Court Opinion

ID: 9714883
Source: CourtListenerOpinion
Date Created: 2023-08-26 05:47:58.605788+00
Date Added: 2024-06-11T18:23:29.195939
License: Public Domain

T. M. Burns, J.
On March 18, 1968, defendant entered a plea of guilty in the Washtenaw County *481circuit court to the charge of breaking and entering an occupied dwelling.* After a presentence investigation was completed and a report submitted, the trial judge sentenced the defendant on August 9, 1968 to five years’ probation. Besides the usual conditions of probation, the trial judge imposed as an additional condition of probation that defendant was not permitted to play either college or professional basketball during the period of probation without the court’s consent.
Defendant on appeal asserts that this condition is invalid.
The defendant, a college basketball player of no small ability, is in school on an athletic scholarship which he would lose if he were not permitted to play. The people assert that since the trial court gave its permission for the defendant to play ball for his college, some seven months after the probation order, the question is now moot. Wé do not find it thus since such play as well as any possible professional offer is contingent on the court’s approval. Neither do we find that the defendant’s agreement to abide by such a probation provision waives his right to appeal and challenge the legality of the provision, as the people suggest.

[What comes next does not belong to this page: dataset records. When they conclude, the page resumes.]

Cardiolipin Biosynthesis CL(18:1(11Z)/18:1(9Z)/20:4(5Z,8Z,11Z,14Z)/22:5(7Z,10Z,13Z,16Z,19Z)) (SMP0094110, PW095131)

Organism: Rattus norvegicus
Category: Metabolic

Description
Cardiolipin (CL) is an important component of the inner mitochondrial membrane where it constitutes about 20% of the total lipid composition. It is essential for the optimal function of numerous enzymes that are involved in mitochondrial energy metabolism (Wikipedia). Cardiolipin biosynthesis occurs mainly in the mitochondria, but there also exists an alternative synthesis route for CDP-diacylglycerol that takes place in the endoplasmic reticulum. This second route may supplement this pathway. All membrane-localized enzymes are coloured dark green in the image. First, dihydroxyacetone phosphate (or glycerone phosphate) from glycolysis is used by the cytosolic enzyme glycerol-3-phosphate dehydrogenase [NAD(+)] to synthesize sn-glycerol 3-phosphate. Second, the mitochondrial outer membrane enzyme glycerol-3-phosphate acyltransferase esterifies an acyl-group to the sn-1 position of sn-glycerol 3-phosphate to form 1-acyl-sn-glycerol 3-phosphate (lysophosphatidic acid or LPA). Third, the enzyme 1-acyl-sn-glycerol-3-phosphate acyltransferase converts LPA into phosphatidic acid (PA or 1,2-diacyl-sn-glycerol 3-phosphate) by esterifying an acyl-group to the sn-2 position of the glycerol backbone. PA is then transferred to the inner mitochondrial membrane to continue cardiolipin synthesis. Fourth, magnesium-dependent phosphatidate cytidylyltransferase catalyzes the conversion of PA into CDP-diacylglycerol. Fifth, CDP-diacylglycerol--glycerol-3-phosphate 3-phosphatidyltransferase synthesizes phosphatidylglycerophosphate (PGP). Sixth, phosphatidylglycerophosphatase and protein-tyrosine phosphatase dephosphorylates PGP to form phosphatidylglycerol (PG). Last, cardiolipin synthase catalyzes the synthesis of cardiolipin by transferring a phosphatidyl group from a second CDP-diacylglycerol to PG. It requires a divalent metal cation cofactor.

Proteins
Phosphatidate cytidylyltransferase (Cds2, G3V8W2); Phosphatidylglycerophosphatase and protein-tyrosine phosphatase 1 (Ptpmt1, G3V7B6); CDP-diacylglycerol--glycerol-3-phosphate 3-phosphatidyltransferase (Pgs1, D4A5W8); Cardiolipin synthase (CMP-forming) (Crls1, Q5U2V5); Glycerol-3-phosphate dehydrogenase [NAD(+)] (Gpd1l, D3ZAP9); Glycerol-3-phosphate acyltransferase 2, mitochondrial (Gpat2, D3ZI76); 1-acylglycerol-3-phosphate O-acyltransferase 1

Metabolites
CDP-DG(18:1(11Z)/18:1(9Z)); CDP-DG(20:4(5Z,8Z,11Z,14Z)/22:5(7Z,10Z,13Z,16Z,19Z)); CL(18:1(11Z)/18:1(9Z)/20:4(5Z,8Z,11Z,14Z)/22:5(7Z,10Z,13Z,16Z,19Z)); Coenzyme A; Cytidine monophosphate; Cytidine triphosphate; Dihydroxyacetone phosphate; Glycerol 3-phosphate; Hydrogen Ion; LPA(18:1(11Z)/0:0); NAD; NADH; Oleoyl-CoA; PA(18:1(11Z)/18:1(9Z)); PG(18:1(11Z)/18:1(9Z)); PGP(18:1(11Z)/18:1(9Z)); Phosphate; Pyrophosphate; Water; cis-Vaccenoyl-CoA

Reactions and transport
1. NADH + Dihydroxyacetone phosphate + Hydrogen Ion => NAD + Glycerol 3-phosphate; catalysed by Glycerol-3-phosphate dehydrogenase [NAD(+)], cytoplasmic (Gpd1l)
2. Glycerol 3-phosphate + cis-Vaccenoyl-CoA => Coenzyme A + LPA(18:1(11Z)/0:0); catalysed by Glycerol-3-phosphate acyltransferase 2, mitochondrial (Gpat2)
3. Oleoyl-CoA + LPA(18:1(11Z)/0:0) => Coenzyme A + PA(18:1(11Z)/18:1(9Z)); catalysed by 1-acylglycerol-3-phosphate O-acyltransferase 1
4. Transport: PA(18:1(11Z)/18:1(9Z)) [Mitochondrial Outer Membrane] => PA(18:1(11Z)/18:1(9Z)) [Mitochondrial Inner Membrane]
5. Cytidine triphosphate + PA(18:1(11Z)/18:1(9Z)) => CDP-DG(18:1(11Z)/18:1(9Z)) + Pyrophosphate; catalysed by Phosphatidate cytidylyltransferase (Cds2); EC 2.7.7.41
6. CDP-DG(18:1(11Z)/18:1(9Z)) + Glycerol 3-phosphate => Cytidine monophosphate + PGP(18:1(11Z)/18:1(9Z)); catalysed by CDP-diacylglycerol--glycerol-3-phosphate 3-phosphatidyltransferase (Pgs1); EC 2.7.8.5
7. PGP(18:1(11Z)/18:1(9Z)) + Water => PG(18:1(11Z)/18:1(9Z)) + Phosphate; catalysed by Phosphatidylglycerophosphatase and protein-tyrosine phosphatase 1 (Ptpmt1)
8. CDP-DG(20:4(5Z,8Z,11Z,14Z)/22:5(7Z,10Z,13Z,16Z,19Z)) + PG(18:1(11Z)/18:1(9Z)) => Cytidine monophosphate + CL(18:1(11Z)/18:1(9Z)/20:4(5Z,8Z,11Z,14Z)/22:5(7Z,10Z,13Z,16Z,19Z)); catalysed by Cardiolipin synthase (CMP-forming) (Crls1)

Linked pathways
Glycolysis via Dihydroxyacetone phosphate
Further reactions
  Uroporphyrinogen III => Precorrin 2. 2 S-Adenosyl-L-methionine + Uroporphyrinogen III <=> 2 S-Adenosyl-L-homocysteine + Precorrin 2 (R03194, EC 2.1.1.107). Catalysed by uroporphyrinogen III methyltransferase / synthase: cobA.
  3-Ketoglutaryl-[acp] methyl ester => 3-Hydroxyglutaryl-[acp] methyl ester. 3-Ketoglutaryl-[acp] methyl ester + NADPH + H+ <=> 3-Hydroxyglutaryl-[acp] methyl ester + NADP+ (R10116, EC 1.1.1.100). Catalysed by 3-oxoacyl-[acyl-carrier protein] reductase: fabG (K0V07_00775).
  3-Ketopimeloyl-[acp] methyl ester => 3-Hydroxypimeloyl-[acp] methyl ester. 3-Ketopimeloyl-[acp] methyl ester + NADPH + H+ <=> 3-Hydroxypimeloyl-[acp] methyl ester + NADP+ (R10120, EC 1.1.1.100). Catalysed by 3-oxoacyl-[acyl-carrier protein] reductase: fabG.
  GTP => 2,5-Diamino-6-(5-phospho-D-ribosylamino)pyrimidin-4(3H)-one. GTP + 4 H2O <=> Formate + 2,5-Diamino-6-(5-phospho-D-ribosylamino)pyrimidin-4(3H)-one + 2 Orthophosphate (R00425, EC 3.5.4.25). Catalysed by 3,4-dihydroxy 2-butanone 4-phosphate synthase / GTP cyclohydrolase II: ribB (K0V07_02915).
  2,5-Diamino-6-(5-phospho-D-ribosylamino)pyrimidin-4(3H)-one => 5-Amino-6-(5'-phosphoribosylamino)uracil. 2,5-Diamino-6-(5-phospho-D-ribosylamino)pyrimidin-4(3H)-one + H2O <=> 5-Amino-6-(5'-phosphoribosylamino)uracil + Ammonia (R03459, EC 3.5.4.26). Catalysed by diaminohydroxyphosphoribosylaminopyrimidine deaminase / 5-amino-6-(5-phosphoribosylamino)uracil reductase: ribD (K0V07_02690).
  5-Amino-6-(5'-phosphoribosylamino)uracil => 5-Amino-6-(5'-phospho-D-ribitylamino)uracil. 5-Amino-6-(5'-phospho-D-ribitylamino)uracil + NADP+ <=> 5-Amino-6-(5'-phosphoribosylamino)uracil + NADPH + H+ (R03458, EC 1.1.1.193). Catalysed by diaminohydroxyphosphoribosylaminopyrimidine deaminase / 5-amino-6-(5-phosphoribosylamino)uracil reductase: ribD.
  D-Ribulose 5-phosphate => L-3,4-Dihydroxybutan-2-one 4-phosphate. D-Ribulose 5-phosphate <=> L-3,4-Dihydroxybutan-2-one 4-phosphate + Formate (R07281, EC 4.1.99.12). Catalysed by 3,4-dihydroxy 2-butanone 4-phosphate synthase / GTP cyclohydrolase II: ribB.
  5-Amino-6-(1-D-ribitylamino)uracil + L-3,4-Dihydroxybutan-2-one 4-phosphate => 6,7-Dimethyl-8-(D-ribityl)lumazine. 5-Amino-6-(1-D-ribitylamino)uracil + L-3,4-Dihydroxybutan-2-one 4-phosphate <=> 6,7-Dimethyl-8-(D-ribityl)lumazine + 2 H2O + Orthophosphate (R04457, EC 2.5.1.78). Catalysed by 6,7-dimethyl-8-ribityllumazine synthase: ribH (K0V07_02910).
  Riboflavin => FMN. ATP + Riboflavin <=> ADP + FMN (R00549, EC 2.7.1.26). Catalysed by riboflavin kinase / FMN adenylyltransferase: ribF (K0V07_13670).
  FMN => FAD. ATP + FMN <=> Diphosphate + FAD (R00161, EC 2.7.7.2). Catalysed by riboflavin kinase / FMN adenylyltransferase: ribF.
  L-Tyrosine => Iminoglycine. L-Tyrosine + S-Adenosyl-L-methionine + Reduced acceptor <=> Iminoglycine + 4-Cresol + 5'-Deoxyadenosine + L-Methionine + Acceptor (R10246, EC 4.1.99.19). Catalysed by 2-iminoacetate synthase: thiH (K0V07_11185).
  2-Methoxy-6-all-trans-polyprenyl-1,4-benzoquinol => 5-Methoxy-2-methyl-3-(all-trans-polyprenyl)benzene-1,4-diol. S-Adenosyl-L-methionine + 2-Methoxy-6-all-trans-polyprenyl-1,4-benzoquinol <=> S-Adenosyl-L-homocysteine + 5-Methoxy-2-methyl-3-(all-trans-polyprenyl)benzene-1,4-diol (R09737, EC 2.1.1.201). Catalysed by demethylmenaquinone methyltransferase / 2-methoxy-6-polyprenyl-1,4-benzoquinol methylase: ubiE.
  D-Fructose 6-phosphate => D-Mannose 6-phosphate. D-Mannose 6-phosphate <=> D-Fructose 6-phosphate (R00772, EC 5.3.1.8). Catalysed by mannose-6-phosphate isomerase: K0V07_12140.
  7,8-Dihydroneopterin => 6-(Hydroxymethyl)-7,8-dihydropterin. 7,8-Dihydroneopterin <=> Glycolaldehyde + 6-(Hydroxymethyl)-7,8-dihydropterin (R03504, EC 4.1.2.25). Catalysed by 7,8-dihydroneopterin aldolase/epimerase/oxygenase: folB (K0V07_05710).
  O-Phospho-4-hydroxy-L-threonine => 2-Amino-3-oxo-4-phosphonooxybutyrate. O-Phospho-4-hydroxy-L-threonine + NAD+ <=> 2-Amino-3-oxo-4-phosphonooxybutyrate + NADH + H+ (R05681, EC 1.1.1.262). Catalysed by 4-hydroxythreonine-4-phosphate dehydrogenase: pdxA (K0V07_05105).
  2-Amino-3-oxo-4-phosphonooxybutyrate => 3-Amino-2-oxopropyl phosphate. 2-Amino-3-oxo-4-phosphonooxybutyrate <=> 3-Amino-2-oxopropyl phosphate + CO2 (R07406, EC 1.1.1.262). Catalysed by 4-hydroxythreonine-4-phosphate dehydrogenase: pdxA.
  Pyridoxine phosphate => Pyridoxal phosphate. Pyridoxine phosphate + Oxygen <=> Hydrogen peroxide + Pyridoxal phosphate (R00278, EC 1.4.3.5). Catalysed by pyridoxamine 5'-phosphate oxidase: pdxH (K0V07_01720).
  Thiamin monophosphate => Thiamine. Thiamin monophosphate + H2O <=> Thiamine + Orthophosphate (R02135, EC 3.1.3.1). Catalysed by alkaline phosphatase: K0V07_11225, K0V07_13170.
  8-Amino-7-(carboxyamino)nonanoate => Dethiobiotin. 8-Amino-7-(carboxyamino)nonanoate + ATP <=> Dethiobiotin + ADP + Orthophosphate (R12934, EC 6.3.3.3). Catalysed by dethiobiotin synthetase: bioD.
  Tetrahydrofolate => 5,10-Methylenetetrahydrofolate. 5,10-Methylenetetrahydrofolate + Glycine + H2O <=> Tetrahydrofolate + L-Serine (R00945, EC 2.1.2.1). Catalysed by glycine hydroxymethyltransferase: K0V07_09595.
  7,8-Dihydroneopterin 3'-triphosphate => 7,8-Dihydroneopterin. 7,8-Dihydroneopterin 3'-triphosphate + 3 H2O <=> 7,8-Dihydroneopterin + 3 Orthophosphate (R04620, EC 3.1.3.1). Catalysed by alkaline phosphatase: K0V07_11225, K0V07_13170.
  GTP => 7,8-Dihydroneopterin 3'-triphosphate. GTP + H2O <=> 7,8-Dihydroneopterin 3'-triphosphate + Formate (R00424, EC 3.5.4.16). Catalysed by GTP cyclohydrolase IB: folE2 (K0V07_05525).
  4-Methyl-5-(2-phosphooxyethyl)thiazole + 4-Amino-5-hydroxymethyl-2-methylpyrimidine diphosphate => Thiamin monophosphate. 4-Amino-5-hydroxymethyl-2-methylpyrimidine diphosphate + 4-Methyl-5-(2-phosphooxyethyl)thiazole <=> Diphosphate + Thiamin monophosphate (R03223, EC 2.5.1.3). Catalysed by thiamine-phosphate pyrophosphorylase: thiE.
  Thiamine => 5-(2-Hydroxyethyl)-4-methylthiazole + 4-Amino-5-hydroxymethyl-2-methylpyrimidine. Thiamine + H2O <=> 4-Amino-5-hydroxymethyl-2-methylpyrimidine + 5-(2-Hydroxyethyl)-4-methylthiazole + H+ (R02133, EC 3.5.99.2). Catalysed by thiaminase (transcriptional activator TenA): K0V07_13125.
  4-Amino-5-hydroxymethyl-2-methylpyrimidine => 4-Amino-2-methyl-5-(phosphooxymethyl)pyrimidine. ATP + 4-Amino-5-hydroxymethyl-2-methylpyrimidine <=> ADP + 4-Amino-2-methyl-5-(phosphooxymethyl)pyrimidine (R03471, EC 2.7.1.49). Catalysed by hydroxymethylpyrimidine/phosphomethylpyrimidine kinase: thiD.
  Enzyme N6-(dihydrolipoyl)lysine <=> Enzyme N6-(lipoyl)lysine. Enzyme N6-(dihydrolipoyl)lysine + NAD+ <=> Enzyme N6-(lipoyl)lysine + NADH + H+ (R07618, EC 1.8.1.4). Catalysed by dihydrolipoyl dehydrogenase: lpdA (K0V07_09405), lpdA (K0V07_14990).
  L-Methionine => S-Adenosyl-L-methionine. Orthophosphate + Diphosphate + S-Adenosyl-L-methionine <=> ATP + L-Methionine + H2O (R00177, EC 2.5.1.6). Catalysed by S-adenosylmethionine synthetase: metK (K0V07_10335).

The defendant could understandably have believed that if he did not accept the probationary terms set down by the trial judge, the offer of probation would be revoked and he would be sent to jail. See People v. O’Hara (1879), 41 Mich 623, 624. Compare People v. Mulier (1968), 12 Mich App 28.
Although the trial court need not have granted probation in this, or any other case, once he decides to order probation rather than imprisonment the conditions he imposes on such probation must be lawful. MCLA § 771.3 (Stat Ann 1969 Cum Supp *482§ 28.1133). See People v. Becker (1957), 349 Mich 476; People v. Baum (1930), 251 Mich 187; People v. Smith (1930), 252 Mich 4.

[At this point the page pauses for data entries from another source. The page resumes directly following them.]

1721. MAR06424
   alpha-tocotrienol [cytosol] <-> alpha-tocotrienol [extracellular]

1722. MAR06439
   gamma-tocotrienol [extracellular] -> gamma-tocotrienol [cytosol]

1723. MAR06440
   gamma-tocotrienol [cytosol] -> gamma-tocotrienol [endoplasmic reticulum] Closed in the default model.

1724. MAR06462
   gamma-tocopherol [cytosol] <-> gamma-tocopherol [extracellular]

1725. MAR06474
   alpha-tocopherol [cytosol] <-> alpha-tocopherol [extracellular]
   Genes: NPC1L1 and SCARB1

1726. MAR06512
   FAD [cytosol] <-> FAD [extracellular]
   Genes: MTREX or PHPT1 or MTMR1 or PLPP1 or TRNT1 or MTMR2 or SGPP1 or MTMR6 or PLPP2 or PLPP3 or SGPP2
   Evidence: PMID 14977409, 17466261

1727. MAR06516
   hydrogen-cyanide [cytosol] <-> hydrogen-cyanide [extracellular]

1728. MAR06628
   retinol [extracellular] -> retinol [cytosol]
   Genes: (RBP1 and STRA6 and RBP4) or (RBP2 and STRA6 and RBP4)

1729. MAR06629
   retinol [cytosol] <-> retinol [endoplasmic reticulum]

1730. MAR07109
   benzo[a]pyrene [extracellular] -> benzo[a]pyrene [cytosol] Closed in the default model.

1731. MAR07111
   naphthalene [extracellular] -> naphthalene [cytosol] Closed in the default model.

1732. MAR07113
   aflatoxin B1 [extracellular] -> aflatoxin B1 [cytosol] Closed in the default model.

1733. MAR07115
   trichloroethene [extracellular] -> trichloroethene [cytosol] Closed in the default model.

1734. MAR07117
   bromobenzene [extracellular] -> bromobenzene [cytosol] Closed in the default model.

1735. MAR07119
   7,12-dimethylbenz[a]anthracene [extracellular] -> 7,12-dimethylbenz[a]anthracene [cytosol] Closed in the default model.

1736. MAR07121
   4-(n-nitrosomethylamino)-1-(3-pyridyl)-1-butanone [extracellular] -> 4-(n-nitrosomethylamino)-1-(3-pyridyl)-1-butanone [cytosol]

1737. MAR07123
   1-nitronaphthalene [extracellular] -> 1-nitronaphthalene [cytosol] Closed in the default model.

1738. MAR07125
   1,1-dichloroethylene [extracellular] -> 1,1-dichloroethylene [cytosol] Closed in the default model.

1739. MAR07127
   1,2-dibromoethane [extracellular] -> 1,2-dibromoethane [cytosol] Closed in the default model.

1740. MAR07223
   heparan sulfate proteoglycan [Golgi apparatus] -> heparan sulfate proteoglycan [extracellular]

1741. MAR07224
   heparan sulfate proteoglycan [extracellular] -> heparan sulfate proteoglycan [lysosome]

1742. MAR07253
   xylitol [cytosol] <-> xylitol [extracellular]

1743. MAR07372
   keratan sulfate I [Golgi apparatus] -> keratan sulfate I [extracellular]

1744. MAR07374
   keratan sulfate I [extracellular] -> keratan sulfate I [lysosome]

1745. MAR07453
   keratan sulfate II (core 2-linked) [Golgi apparatus] -> keratan sulfate II (core 2-linked) [extracellular]

1746. MAR07454
   keratan sulfate II (core 2-linked) [extracellular] -> keratan sulfate II (core 2-linked) [lysosome]

1747. MAR07482
   keratan sulfate II (core 4-linked) [Golgi apparatus] -> keratan sulfate II (core 4-linked) [extracellular]

1748. MAR07483
   keratan sulfate II (core 4-linked) [extracellular] -> keratan sulfate II (core 4-linked) [lysosome]

1749. MAR07499
   chondroitin sulfate A (GalNAc4S-GlcA) proteoglycan [Golgi apparatus] -> chondroitin sulfate A (GalNAc4S-GlcA) proteoglycan [extracellular]
   Genes: SLC29A2 Closed in the default model.

1750. MAR07500
   chondroitin sulfate A (GalNAc4S-GlcA) proteoglycan [extracellular] -> chondroitin sulfate A (GalNAc4S-GlcA) proteoglycan [lysosome]

1751. MAR07511
   chondroitin sulfate B - dermatan sulfate (IdoA2S-GalNAc4S) proteoglycan [Golgi apparatus] -> chondroitin sulfate B - dermatan sulfate (IdoA2S-GalNAc4S) proteoglycan [extracellular]

1752. MAR07512
   chondroitin sulfate B - dermatan sulfate (IdoA2S-GalNAc4S) proteoglycan [extracellular] -> chondroitin sulfate B - dermatan sulfate (IdoA2S-GalNAc4S) proteoglycan [lysosome]

1753. MAR07523
   chondroitin sulfate C (GalNAc6S-GlcA) proteoglycan [Golgi apparatus] -> chondroitin sulfate C (GalNAc6S-GlcA) proteoglycan [extracellular] Closed in the default model.

1754. MAR07524
   chondroitin sulfate C (GalNAc6S-GlcA) proteoglycan [extracellular] -> chondroitin sulfate C (GalNAc6S-GlcA) proteoglycan [lysosome]

1755. MAR07539
   chondroitin sulfate D (GlcNAc6S-GlcA2S) proteoglycan [Golgi apparatus] -> chondroitin sulfate D (GlcNAc6S-GlcA2S) proteoglycan [extracellular]

1756. MAR07540
   chondroitin sulfate D (GlcNAc6S-GlcA2S) proteoglycan [extracellular] -> chondroitin sulfate D (GlcNAc6S-GlcA2S) proteoglycan [lysosome]

1757. MAR07555
   chondroitin sulfate E (GalNAc4,6diS-GlcA) proteoglycan [Golgi apparatus] -> chondroitin sulfate E (GalNAc4,6diS-GlcA) proteoglycan [extracellular] Closed in the default model.

1758. MAR07556
   chondroitin sulfate E (GalNAc4,6diS-GlcA) proteoglycan [extracellular] -> chondroitin sulfate E (GalNAc4,6diS-GlcA) proteoglycan [lysosome]

1759. MAR07579
   PA6 [Golgi apparatus] -> PA6 [extracellular] Closed in the default model.

1760. MAR07581
   PA6 [extracellular] -> PA6 [lysosome]

1761. MAR07583
   n2m2nmasn [Golgi apparatus] <-> n2m2nmasn [extracellular]

1762. MAR07584
   n2m2nmasn [extracellular] -> n2m2nmasn [lysosome]

1763. MAR07608
   2-acetyl-1-alkyl-sn-glycero-3-phosphocholine [cytosol] <-> 2-acetyl-1-alkyl-sn-glycero-3-phosphocholine [extracellular]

This Court said in City of Detroit v. Del Rio (1968), 10 Mich App 617, 620:
“It would serve no useful purpose to attempt to catalogue what may he ‘other lawful conditions of probation.’ The Court is not disposed to attempt what the legislature has avoided, and it is clear that considerable latitude is intended for the trial judge in imposing the conditions he may deem pertinent to the offense and appropriate to the rehabilitation of the offender.”

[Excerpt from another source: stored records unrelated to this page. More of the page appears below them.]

Heme degradation in Homo sapiens
Subsystem of ecModel_batch (SysBioChalmers/EnzymeConstrained_humanModels), a genome-scale metabolic model of Homo sapiens. It holds 5 reactions and 2 genes.

reaction | equation | compartment | EC | gene rule | PMID
arm_HOXG: Heme Oxygenase 1 (arm) | 5 H+ + heme + 3 NADPH + 3 O2 => pmet_HOXG | cytosol | - | HMOX1 or HMOX2 | -
HOXGNo1: Heme Oxygenase 1 (No1) | pmet_HOXG [cytosol] + 0.0047646 prot_P09601 [extracellular] => biliverdin [cytosol] + CO [cytosol] + Fe2+ [cytosol] + 3 H2O [cytosol] + 3 NADP+ [cytosol] | several | - | HMOX1 | -
HOXGNo2: Heme Oxygenase 1 (No2) | pmet_HOXG [cytosol] + 0.0047646 prot_P30519 [extracellular] => biliverdin [cytosol] + CO [cytosol] + Fe2+ [cytosol] + 3 H2O [cytosol] + 3 NADP+ [cytosol] | several | - | HMOX2 | -
UGT1A10c: UDP-Glucuronosyltransferase 1-10 Precursor, Cytosol | bilirubin + UDP-glucuronate => bilirubin-monoglucuronoside + UDP | cytosol | - | - | -
UGT1A10c_REV: UDP-Glucuronosyltransferase 1-10 Precursor, Cytosol (reversible) | bilirubin-monoglucuronoside + UDP => bilirubin + UDP-glucuronate | cytosol | - | - | -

The trial judge stated no reason for the restriction, nor have the people explained how this restriction might be related to the defendant’s rehabilitation. On the other hand, the defendant has persuasively shown that the restriction on playing basketball is more likely to impede than to promote his rehabilitation. As no rational reason has been suggested in justification and as it appears that the restriction is more likely to impede rehabilitation than promote it, we conclude that it is not a “lawful provision” within the meaning of the statute.
Consequently, we reverse the trial court to the extent of this illegal provision, numbered 12 on the probation order.
Reversed.
Levin, P. J., concurred.

 MCLA § 750.110 (Stat Ann 1969 Cum Supp § 28.305).